» Instructions to follow
Word for word, reproduce the data that follows.

═══

Paper: PMC4434585 (part 4 of 5)
Source: Rummagene, which extracts columns of genes from supplementary tables. Genes are given as human symbols even where the study used another organism, and not in the table's order.
Source: Rummagene, which extracts columns of genes from supplementary tables. Genes are given as human symbols even where the study used another organism, and not in the table's order.

Genes (8): TBP, UBC, RPLP0, B2M, PPIA, HPRT1, RPL13A, GAPDH
Column: bpw005.nxml--Gene
Caption: online genomic information databases to ensure validity: UCSC Genome Bioinformatics and NCBI Primer Blast (**Table 2**)  Reference and target gene primersB2MGAPDHHPRT1PPIARPL13ARPLP0TBPUBCNF-κB1

Paper: PMC6994071
Gene lists read by software from the paper's tables and supplementary files (Rummagene). Names were converted to human gene symbols, whatever the organism studied; row order is not kept.

Genes (372): ABI3, ACP5, ADA2, ADAP2, ADORA3, AIF1, ALOX5AP, APOBEC3H, APOC1, APOE, AQP9, ARHGAP15, ATP10D, BASP1, BCL2A1, BTK, C1QA, C1QB, C1QC, C3AR1, C5AR1, CALHM2, CALHM6, CAMK1G, CAVIN3, CCL2, CCL3, CCL5, CCL8, CCN4, CCR1, CCR2, CD14, CD180, CD2, CD209, CD248, CD300A, CD300C, CD300LF, CD33, CD37, CD4, CD48, CD52, CD53, CD68, CD7, CD72, CD74, CD80, CD83, CD84, CD86, CEACAM21, CEACAM4, CERCAM, CFP, CHST2, CLEC11A, CLEC1A, CLEC2B, CLEC4A, CLEC4E, CLEC5A, CLEC7A, CLIC2, CLIP4, CMKLR1, CMTM2, CNRIP1, COL6A1, COL6A2, CPXM1, CPZ, CREM, CRIP2, CSF1, CSF1R, CSF3R, CTNS, CTSB, CTSD, CTSK, CXCL10, CXCL13, CXCL9, CYBB, CYRIA, CYTH4, DCN, DEGS1, DHX58, DKK3, DNAJC5B, DOK2, DOK3, DPEP2, DPYD, DRAM1, EBI3, EFEMP2, EFS, EHD2, EMILIN2, EMP3, ENG, EPSTI1, EVI2A, EVI2B, FAM20A, FAM78A, FCER1G, FCGR1A, FCGR2A, FCGR2B, FCGR3A, FCN1, FECH, FES, FGL2, FGR, FLI1, FLT3LG, FMNL1, FOLR2, FPR1, FPR2, FPR3, FYB1, GAB3, GBP1, GBP4, GGT5, GIMAP1, GIMAP4, GIMAP5, GIMAP6, GLIPR2, GMFG, GNAI2, GNB4, GNG2, GPNMB, GPR132, GPR137B, GPR183, GPR34, GPR65, GPR68, GPR84, GYPC, HAPLN3, HAVCR2, HCK, HCLS1, HCST, HIC1, HK3, HLX, HMOX1, HOPX, HSD17B14, HSPB2, HVCN1, ICAM1, ICOS, IFFO1, IFI30, IFI6, IGFBP7, IGSF21, IGSF6, IKBIP, IL10, IL10RA, IL18BP, IL1RN, IL21R, IL2RA, IL2RB, IL4I1, IRF9, ITGA4, ITGAM, ITGAX, ITGB2, KANK3, KCNJ15, KCNK13, KLHDC7B, KLHDC8B, KLRD1, KLRG1, KMO, LAIR1, LAP3, LAPTM5, LAT2, LAYN, LCP1, LCP2, LGALS1, LILRA1, LILRA2, LILRA3, LILRA5, LILRB1, LILRB2, LILRB3, LILRB4, LILRB5, LIMD2, LIPA, LITAF, LRRC25, LRRC8C, LST1, LTC4S, LUM, LY86, LY96, LYL1, MAF, MAFB, MAN2B1, MAP7D1, MFGE8, MGAT1, MMP1, MMP12, MMP25, MMP9, MNDA, MPEG1, MS4A4A, MS4A6A, MSC, MSN, MSR1, MXRA8, MYO1F, MYO1G, NAGK, NCF1, NCF2, NCKAP1L, NFATC1, NFKBIA, NFKBIE, NKG7, NLRC4, NLRP3, NR3C1, OSCAR, P2RY10, P2RY13, P2RY6, PARVG, PCOLCE, PDCD1LG2, PDLIM7, PDPN, PIK3AP1, PIK3R5, PLA2G7, PLEK, PLEKHO1, PLEKHO2, PLPP7, PLXDC1, PMP22, PPM1M, PRAM1, PRR16, PRRX1, PRRX2, PSAP, PTAFR, PTGIR, PTPRCAP, RAB33A, RAB42, RAB8B, RAMP3, RARRES2, RASSF4, RGS1, RGS19, RHOG, RHOH, RIGI, RNASE2, SAMHD1, SAMSN1, SASH3, SCARF1, SDC2, SECTM1, SELPLG, SERPINF1, SERPING1, SH2D3C, SIGLEC1, SIGLEC10, SIGLEC5, SIGLEC7, SIGLEC9, SIRPB1, SLA, SLAMF8, SLC11A1, SLC15A3, SLC2A5, SLC31A2, SLC38A6, SLC49A3, SLC66A3, SLC7A7, SLCO2B1, SMARCD3, SNX10, SOCS3, SOD2, SPHK1, SPI1, SPON2, SPP1, SRGN, ST8SIA4, STAB1, STAT2, STOM, STX11, TBC1D10C, TFEC, TGFB1, THBD, THY1, TIMP1, TIPE2, TLR1, TLR2, TLR6, TLR8, TMEM86A, TNF, TNFAIP2, TNFAIP6, TNFRSF4, TNFRSF9, TNFSF12, TNFSF13B, TPBG, TPSAB1, TREM1, TREM2, TRPV2, TSPAN4, TWIST1, TXNDC15, UBE2L6, UROD, VAMP5, VASN, VMO1, VSIG4, WAS, WIPF1, WNT2, ZMYND15, ZNF385A
Column: aging-12-104102-s002..xlsx-Supplementary_Table_1-Supplementary_Table_1_List_of_372_commonly_upregulated_genes_in_TME
Caption: data or RNAseq data (Figure 1A). Details of these 372 genes were presented in **Supplementary Table 1**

═══

» Answer to the problem
Paper: PMC4434585 (part 4 of 5)
Source: Rummagene, which extracts columns of genes from supplementary tables. Genes are given as human symbols even where the study used another organism, and not in the table's order.
Source: Rummagene, which extracts columns of genes from supplementary tables. Genes are given as human symbols even where the study used another organism, and not in the table's order.

Genes (8): TBP, UBC, RPLP0, B2M, PPIA, HPRT1, RPL13A, GAPDH
Column: bpw005.nxml--Gene
Caption: online genomic information databases to ensure validity: UCSC Genome Bioinformatics and NCBI Primer Blast (**Table 2**)  Reference and target gene primersB2MGAPDHHPRT1PPIARPL13ARPLP0TBPUBCNF-κB1

Paper: PMC6994071
Gene lists read by software from the paper's tables and supplementary files (Rummagene). Names were converted to human gene symbols, whatever the organism studied; row order is not kept.

Genes (372): ABI3, ACP5, ADA2, ADAP2, ADORA3, AIF1, ALOX5AP, APOBEC3H, APOC1, APOE, AQP9, ARHGAP15, ATP10D, BASP1, BCL2A1, BTK, C1QA, C1QB, C1QC, C3AR1, C5AR1, CALHM2, CALHM6, CAMK1G, CAVIN3, CCL2, CCL3, CCL5, CCL8, CCN4, CCR1, CCR2, CD14, CD180, CD2, CD209, CD248, CD300A, CD300C, CD300LF, CD33, CD37, CD4, CD48, CD52, CD53, CD68, CD7, CD72, CD74, CD80, CD83, CD84, CD86, CEACAM21, CEACAM4, CERCAM, CFP, CHST2, CLEC11A, CLEC1A, CLEC2B, CLEC4A, CLEC4E, CLEC5A, CLEC7A, CLIC2, CLIP4, CMKLR1, CMTM2, CNRIP1, COL6A1, COL6A2, CPXM1, CPZ, CREM, CRIP2, CSF1, CSF1R, CSF3R, CTNS, CTSB, CTSD, CTSK, CXCL10, CXCL13, CXCL9, CYBB, CYRIA, CYTH4, DCN, DEGS1, DHX58, DKK3, DNAJC5B, DOK2, DOK3, DPEP2, DPYD, DRAM1, EBI3, EFEMP2, EFS, EHD2, EMILIN2, EMP3, ENG, EPSTI1, EVI2A, EVI2B, FAM20A, FAM78A, FCER1G, FCGR1A, FCGR2A, FCGR2B, FCGR3A, FCN1, FECH, FES, FGL2, FGR, FLI1, FLT3LG, FMNL1, FOLR2, FPR1, FPR2, FPR3, FYB1, GAB3, GBP1, GBP4, GGT5, GIMAP1, GIMAP4, GIMAP5, GIMAP6, GLIPR2, GMFG, GNAI2, GNB4, GNG2, GPNMB, GPR132, GPR137B, GPR183, GPR34, GPR65, GPR68, GPR84, GYPC, HAPLN3, HAVCR2, HCK, HCLS1, HCST, HIC1, HK3, HLX, HMOX1, HOPX, HSD17B14, HSPB2, HVCN1, ICAM1, ICOS, IFFO1, IFI30, IFI6, IGFBP7, IGSF21, IGSF6, IKBIP, IL10, IL10RA, IL18BP, IL1RN, IL21R, IL2RA, IL2RB, IL4I1, IRF9, ITGA4, ITGAM, ITGAX, ITGB2, KANK3, KCNJ15, KCNK13, KLHDC7B, KLHDC8B, KLRD1, KLRG1, KMO, LAIR1, LAP3, LAPTM5, LAT2, LAYN, LCP1, LCP2, LGALS1, LILRA1, LILRA2, LILRA3, LILRA5, LILRB1, LILRB2, LILRB3, LILRB4, LILRB5, LIMD2, LIPA, LITAF, LRRC25, LRRC8C, LST1, LTC4S, LUM, LY86, LY96, LYL1, MAF, MAFB, MAN2B1, MAP7D1, MFGE8, MGAT1, MMP1, MMP12, MMP25, MMP9, MNDA, MPEG1, MS4A4A, MS4A6A, MSC, MSN, MSR1, MXRA8, MYO1F, MYO1G, NAGK, NCF1, NCF2, NCKAP1L, NFATC1, NFKBIA, NFKBIE, NKG7, NLRC4, NLRP3, NR3C1, OSCAR, P2RY10, P2RY13, P2RY6, PARVG, PCOLCE, PDCD1LG2, PDLIM7, PDPN, PIK3AP1, PIK3R5, PLA2G7, PLEK, PLEKHO1, PLEKHO2, PLPP7, PLXDC1, PMP22, PPM1M, PRAM1, PRR16, PRRX1, PRRX2, PSAP, PTAFR, PTGIR, PTPRCAP, RAB33A, RAB42, RAB8B, RAMP3, RARRES2, RASSF4, RGS1, RGS19, RHOG, RHOH, RIGI, RNASE2, SAMHD1, SAMSN1, SASH3, SCARF1, SDC2, SECTM1, SELPLG, SERPINF1, SERPING1, SH2D3C, SIGLEC1, SIGLEC10, SIGLEC5, SIGLEC7, SIGLEC9, SIRPB1, SLA, SLAMF8, SLC11A1, SLC15A3, SLC2A5, SLC31A2, SLC38A6, SLC49A3, SLC66A3, SLC7A7, SLCO2B1, SMARCD3, SNX10, SOCS3, SOD2, SPHK1, SPI1, SPON2, SPP1, SRGN, ST8SIA4, STAB1, STAT2, STOM, STX11, TBC1D10C, TFEC, TGFB1, THBD, THY1, TIMP1, TIPE2, TLR1, TLR2, TLR6, TLR8, TMEM86A, TNF, TNFAIP2, TNFAIP6, TNFRSF4, TNFRSF9, TNFSF12, TNFSF13B, TPBG, TPSAB1, TREM1, TREM2, TRPV2, TSPAN4, TWIST1, TXNDC15, UBE2L6, UROD, VAMP5, VASN, VMO1, VSIG4, WAS, WIPF1, WNT2, ZMYND15, ZNF385A
Column: aging-12-104102-s002..xlsx-Supplementary_Table_1-Supplementary_Table_1_List_of_372_commonly_upregulated_genes_in_TME
Caption: data or RNAseq data (Figure 1A). Details of these 372 genes were presented in **Supplementary Table 1**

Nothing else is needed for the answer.